Well it is undeniably true that the music business is dominated by men. The vast majority of critics have been men too. And most rock musicians are men. The world is full of female pop singers, but they are usually singers, not instrumentalists, and very often they perform songs written by male songwriters.
My problem here is the seeming premise that because an album is trying to be artistic and important, and not something you can shake your hips to, then the music is considered “male”. That must mean that “female” music is defined as less artistic and importand, and more sexy? That’s in my opinion a rude generalization which reinforces conform and clichéd gender stereotypes.
An artist Björk is making ground-breaking and avantgardist music, and she is a woman. Is her music “for men” too then?
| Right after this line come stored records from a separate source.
Clusters of the STRING functional association network
Organism: Halopseudomonas pachastrellae
Each line gives the genes, then the name.

SFL84768.1, guaB, guaA, SFM18668.1, purA -> GMP biosynthesis, and De novo AMP biosynthetic process
SFM03775.1, SFM03793.1, lgt, thyA, SFM03862.1, SFM23555.1, dut, SFM23613.1, SFM23661.1, SFM71663.1, tmk, mltG, SFM71779.1, SFM71972.1 -> Mixed, incl. Pyrimidine deoxyribonucleotide biosynthetic process, and Folic acid metabolic process
SFM03775.1, SFM03793.1, lgt, thyA, SFM03862.1 -> Mixed, incl. dTTP biosynthetic process, and Glycine biosynthetic process
SFM71663.1, tmk, mltG, SFM71779.1, SFM71972.1 -> Mixed, incl. Maf-like protein, and Aminotransferase class IV
SFM41536.1, xerC, SFM41588.1, dapF, lysA -> Lysine biosynthesis, and DNA integration
SFM48436.1, oadG, SFM48514.1, SFM50355.1, SFM56120.1, SFM56150.1 -> Mixed, incl. Decarboxylation-driven active transmembrane transporter activity, and Membrane transport protein
SFL85838.1, SFL85855.1, SFL85877.1, SFM00701.1, ectC, SFM00748.1, ectA, speA, SFL96863.1, SFM05415.1, SFM09928.1, SFM09956.1, SFM09978.1, SFM09805.1, SFM16892.1, SFM25496.1, SFM31060.1, SFM31085.1, SFM36124.1, SFM36279.1, SFM42030.1, SFM38932.1, SFM39075.1, SFM48195.1, SFM48217.1, SFM49732.1, SFM54496.1, SFM64986.1, SFM65025.1, SFM65053.1, SFM87025.1, SFM87053.1, SFM87078.1, SFM87099.1, potA, SFM87143.1, SFM87168.1, SFM87192.1, SFM87221.1, SFM87247.1, SFM87271.1, SFM87297.1, SFM87320.1, SFM87342.1, SFM87364.1, aguA, SFM87414.1, SFM91683.1, SFN03941.1 -> Mixed, incl. Polyamine metabolic process, and Polyamine binding
speA, SFM05415.1, SFM09928.1, SFM09956.1, SFM09978.1, SFM09805.1, SFM16892.1, SFM31060.1, SFM31085.1, SFM36124.1, SFM36279.1, SFM39075.1, SFM54496.1, SFM64986.1, SFM65025.1, SFM65053.1, SFM87025.1, SFM87053.1, SFM87078.1, SFM87099.1, potA, SFM87143.1, SFM87168.1, SFM87192.1, SFM87221.1, SFM87247.1, SFM87271.1, SFM87297.1, SFM87320.1, SFM87342.1, SFM87364.1, aguA, SFM87414.1, SFM91683.1, SFN03941.1 -> Mixed, incl. Polyamine metabolic process, and Polyamine transport
speA, SFM05415.1, SFM09928.1, SFM09956.1, SFM09978.1, SFM09805.1, SFM16892.1, SFM36124.1, SFM36279.1, SFM39075.1, SFM64986.1, SFM65025.1, SFM65053.1, SFM87192.1, SFM87221.1, SFM87247.1, SFM87271.1, SFM87297.1, SFM87320.1, SFM87342.1, SFM87364.1, aguA, SFM87414.1, SFM91683.1 -> Mixed, incl. Polyamine metabolic process, and adenosylmethionine-8-amino-7-oxononanoate transaminase activity
SFM09978.1, SFM09805.1, SFM16892.1, SFM36124.1, SFM39075.1, SFM64986.1, SFM65025.1, SFM65053.1, SFM87192.1, SFM87221.1, SFM87247.1, SFM87271.1, SFM87297.1, SFM87320.1, SFM87342.1, SFM87414.1 -> Mixed, incl. Polyamine catabolic process, and adenosylmethionine-8-amino-7-oxononanoate transaminase activity
SFM09978.1, SFM36124.1, SFM39075.1, SFM64986.1, SFM65025.1, SFM65053.1, SFM87192.1, SFM87221.1, SFM87247.1, SFM87271.1, SFM87297.1 -> Polyamine catabolic process, and adenosylmethionine-8-amino-7-oxononanoate transaminase activity
SFM87192.1, SFM87221.1, SFM87247.1, SFM87271.1, SFM87297.1 -> Spermidine catabolic process, and Glutamine synthetase, N-terminal domain
SFM05415.1, SFM36279.1, SFM87364.1, aguA, SFM91683.1 -> Putrescine metabolic process, and Polyamine biosynthetic process
SFM31060.1, SFM31085.1, SFM54496.1, SFM87025.1, SFM87053.1, SFM87078.1, SFM87099.1, potA, SFM87143.1, SFM87168.1, SFN03941.1 -> Mixed, incl. Polyamine transport, and TOBE domain
SFM87078.1, SFM87099.1, potA, SFM87143.1, SFM87168.1 -> Polyamine transport, and ABC-type polyamine transporter activity
SFL85838.1, SFL85855.1, SFL85877.1, SFM00701.1, ectC, SFM00748.1, ectA, SFL96863.1, SFM25496.1, SFM42030.1, SFM38932.1, SFM48195.1, SFM48217.1, SFM49732.1 -> Mixed, incl. Ectoine metabolic process, and N-acetyltransferase activity
SFL96863.1, SFM25496.1, SFM38932.1, SFM48195.1, SFM48217.1, SFM49732.1 -> Mixed, incl. Phosphonate and phosphinate metabolism, and Cupin 2, conserved barrel
SFM00701.1, ectC, SFM00748.1, ectA, SFM42030.1 -> Ectoine metabolic process, and Transcriptional regulator MarR-type, conserved site
SFL74317.1, SFL83412.1, folE, SFL83507.1, SFL83532.1, SFL83565.1, SFL83589.1, SFL88434.1, SFM12577.1, panC, panB, SFM13329.1, ribH, SFM28674.1, SFM28697.1, SFM35710.1, SFM39641.1, fur-2, znuC, SFM39734.1, SFM58563.1, SFM58592.1, SFM78193.1, coaX, birA, SFM78281.1, SFM75960.1, SFM75988.1, SFM76024.1, ribA, SFM76089.1, SFM76114.1, thiL, nusB, ribH-2, ribB, SFM76279.1, SFM76311.1, SFM76342.1, nrdR, SFM76484.1, SFM76539.1, SFM76575.1, SFM76600.1, SFM76627.1, panB-2 -> Mixed, incl. Vitamin biosynthetic process, and Response to zinc ion
SFL88434.1, ribH, SFM39641.1, fur-2, znuC, SFM39734.1, SFM75960.1, SFM75988.1, SFM76024.1, ribA, SFM76089.1, SFM76114.1, thiL, nusB, ribH-2, ribB, SFM76279.1, SFM76311.1, SFM76342.1, nrdR, SFM76484.1, SFM76539.1, SFM76575.1, SFM76600.1, SFM76627.1 -> Mixed, incl. Riboflavin metabolic process, and Response to zinc ion
ribH, SFM75960.1, SFM75988.1, SFM76024.1, ribA, SFM76089.1, SFM76114.1, thiL, nusB, ribH-2, ribB, SFM76279.1, SFM76311.1, SFM76342.1, nrdR -> Mixed, incl. Riboflavin biosynthesis, and NusB family
ribH, ribA, SFM76089.1, SFM76114.1, thiL, nusB, ribH-2, ribB, SFM76279.1, SFM76342.1 -> Riboflavin biosynthesis, and NusB family
ribA, ribH-2, ribB, SFM76279.1, SFM76342.1 -> Riboflavin biosynthesis
SFL88434.1, SFM39641.1, fur-2, znuC, SFM39734.1, SFM76484.1, SFM76539.1, SFM76575.1, SFM76600.1, SFM76627.1 -> Mixed, incl. Response to zinc ion, and Protein of unknown function DUF3299
SFL88434.1, SFM76539.1, SFM76575.1, SFM76600.1, SFM76627.1 -> Protein of unknown function DUF3299, and MacB-like periplasmic core domain
SFL74317.1, SFL83412.1, folE, SFL83507.1, SFL83532.1, SFL83565.1, SFL83589.1, SFM12577.1, panC, panB, SFM13329.1, SFM28674.1, SFM28697.1, SFM35710.1, SFM58563.1, SFM58592.1, SFM78193.1, coaX, birA, SFM78281.1, panB-2 -> Cellular modified amino acid biosynthetic process, and Peptidoglycan binding
SFL83412.1, folE, SFL83507.1, SFL83532.1, SFL83565.1, SFL83589.1, SFM12577.1, SFM13329.1, SFM28674.1, SFM28697.1, SFM58563.1, SFM58592.1 -> Mixed, incl. Tetrahydrofolate biosynthetic process, and Dihydroneopterin aldolase
folE, SFL83507.1, SFM12577.1, SFM13329.1, SFM28674.1, SFM28697.1 -> Tetrahydrofolate biosynthetic process
SFL74317.1, panC, panB, SFM35710.1, panB-2 -> Pantothenate biosynthesis
SFL74153.1, SFL74880.1, SFL69498.1, nadA, SFM05889.1, SFM05915.1, SFM05944.1, SFM05978.1, SFM04442.1, SFM04467.1, SFM04979.1, SFM13768.1, cobB, SFM10576.1, SFM18074.1, SFM17662.1, SFM17716.1, SFM17740.1, SFM17762.1, SFM17785.1, coaD, SFM21809.1, SFM21832.1, SFM29972.1, nadK, SFM38959.1, SFM38987.1, dadA, SFM39048.1, SFM40399.1, nadE, SFM89369.1, SFM89213.1 -> Mixed, incl. Nicotinate and nicotinamide metabolism, and Alanine metabolic process
SFL74153.1, SFL74880.1, SFL69498.1, nadA, SFM05978.1, SFM04442.1, SFM04467.1, SFM04979.1, SFM13768.1, cobB, SFM10576.1, SFM17662.1, SFM17716.1, SFM17740.1, SFM17762.1, SFM17785.1, coaD, SFM21809.1, SFM21832.1, SFM29972.1, nadK, SFM38959.1, SFM38987.1, dadA, SFM39048.1, nadE, SFM89369.1, SFM89213.1 -> Mixed, incl. Nicotinate and nicotinamide metabolism, and Alanine metabolic process
SFL74153.1, SFL74880.1, SFL69498.1, nadA, SFM04442.1, SFM04467.1, SFM13768.1, cobB, SFM10576.1, SFM17716.1, SFM17740.1, SFM17762.1, coaD, SFM29972.1, nadK, SFM38959.1, SFM38987.1, dadA, SFM39048.1, nadE, SFM89213.1 -> Mixed, incl. Pyridine nucleotide biosynthetic process, and Alanine metabolic process
SFL74153.1, SFL74880.1, SFL69498.1, nadA, SFM04442.1, SFM04467.1, SFM13768.1, cobB, SFM10576.1, SFM17716.1, SFM17740.1, SFM17762.1, coaD, nadK, nadE, SFM89213.1 -> Mixed, incl. Pyridine nucleotide biosynthetic process, and NADPH regeneration
SFM17716.1, SFM17740.1, SFM17762.1, coaD, nadK, nadE -> Mixed, incl. NAD(P)+ transhydrogenase activity, and NAD kinase
SFL74153.1, SFL74880.1, SFL69498.1, nadA, SFM04442.1, SFM04467.1, SFM89213.1 -> Pyridine nucleotide biosynthetic process, and ADP-sugar diphosphatase activity
SFM29972.1, SFM38959.1, SFM38987.1, dadA, SFM39048.1 -> Alanine metabolic process
SFM05889.1, SFM05915.1, SFM05944.1, SFM18074.1, SFM40399.1 -> Mixed, incl. TerB-like, and Adenine deaminase activity
SFL73430.1, SFL73465.1, SFL73491.1, SFL70269.1, SFL70292.1, SFL70323.1, SFL70346.1, dapE, rlmF, SFL70427.1, pepA, SFL84112.1, SFL80737.1, SFL93669.1, SFL93926.1, SFM06152.1, rimK, SFM04515.1, SFM10740.1, SFM21755.1, SFM22576.1, SFM30159.1, ppnP, SFM36403.1, SFM33292.1, SFM33319.1, SFM33600.1, SFM33630.1, SFM34208.1, SFM34636.1, SFM41809.1, gshB, gshA, thiI, htpX, SFM60469.1, SFM60498.1, SFM60550.1, SFM60580.1, SFM60660.1, truA, SFM65155.1, SFM72162.1, SFM72225.1, SFM72373.1, SFM75346.1, SFM84905.1, SFM88092.1, SFM88118.1, SFM89801.1, gloB, SFN03006.1 -> Mixed, incl. Glutathione metabolism, and Ketone catabolic process
SFL73430.1, SFL73465.1, SFL73491.1, pepA, SFL84112.1, SFL80737.1, SFL93669.1, SFL93926.1, SFM06152.1, rimK, SFM04515.1, SFM10740.1, SFM21755.1, SFM22576.1, SFM30159.1, ppnP, SFM36403.1, SFM33292.1, SFM33319.1, SFM33600.1, SFM33630.1, SFM34208.1, SFM34636.1, SFM41809.1, gshB, gshA, thiI, htpX, SFM60469.1, SFM60498.1, SFM60550.1, SFM60580.1, SFM60660.1, truA, SFM65155.1, SFM72162.1, SFM72225.1, SFM72373.1, SFM75346.1, SFM84905.1, SFM88092.1, SFM88118.1, SFM89801.1, gloB, SFN03006.1 -> Mixed, incl. Glutathione metabolism, and Ketone catabolic process
pepA, SFL84112.1, SFL80737.1, rimK, SFM04515.1, SFM10740.1, SFM22576.1, SFM30159.1, SFM33600.1, SFM33630.1, SFM34208.1, SFM34636.1, SFM41809.1, gshB, gshA, htpX, SFM60469.1, SFM60498.1, SFM60550.1, SFM60580.1, SFM60660.1, SFM65155.1, SFN03006.1 -> Glutathione metabolism, and Putative ATP-dependant zinc protease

Clearly the music on Sgt. Pepper is not as sexually charged as earlier Beatles songs like f.e. “I Want To Hold Your Hand” or “Can’t Buy Me Love”, so I’d rather call it more asexual than more male.
While I enjoy reading Amanda’s work on politics, I completely don’t understand her critique. This album was an awesome discovery when I first heard it and it continue for me today. It was really inventive it what it created and it helped show what could be done with rock and roll. Now I do like punk music but can still appreciate Sgt Pepper. I hope if she is going to right about music I hope she doesn’t write anything else like this.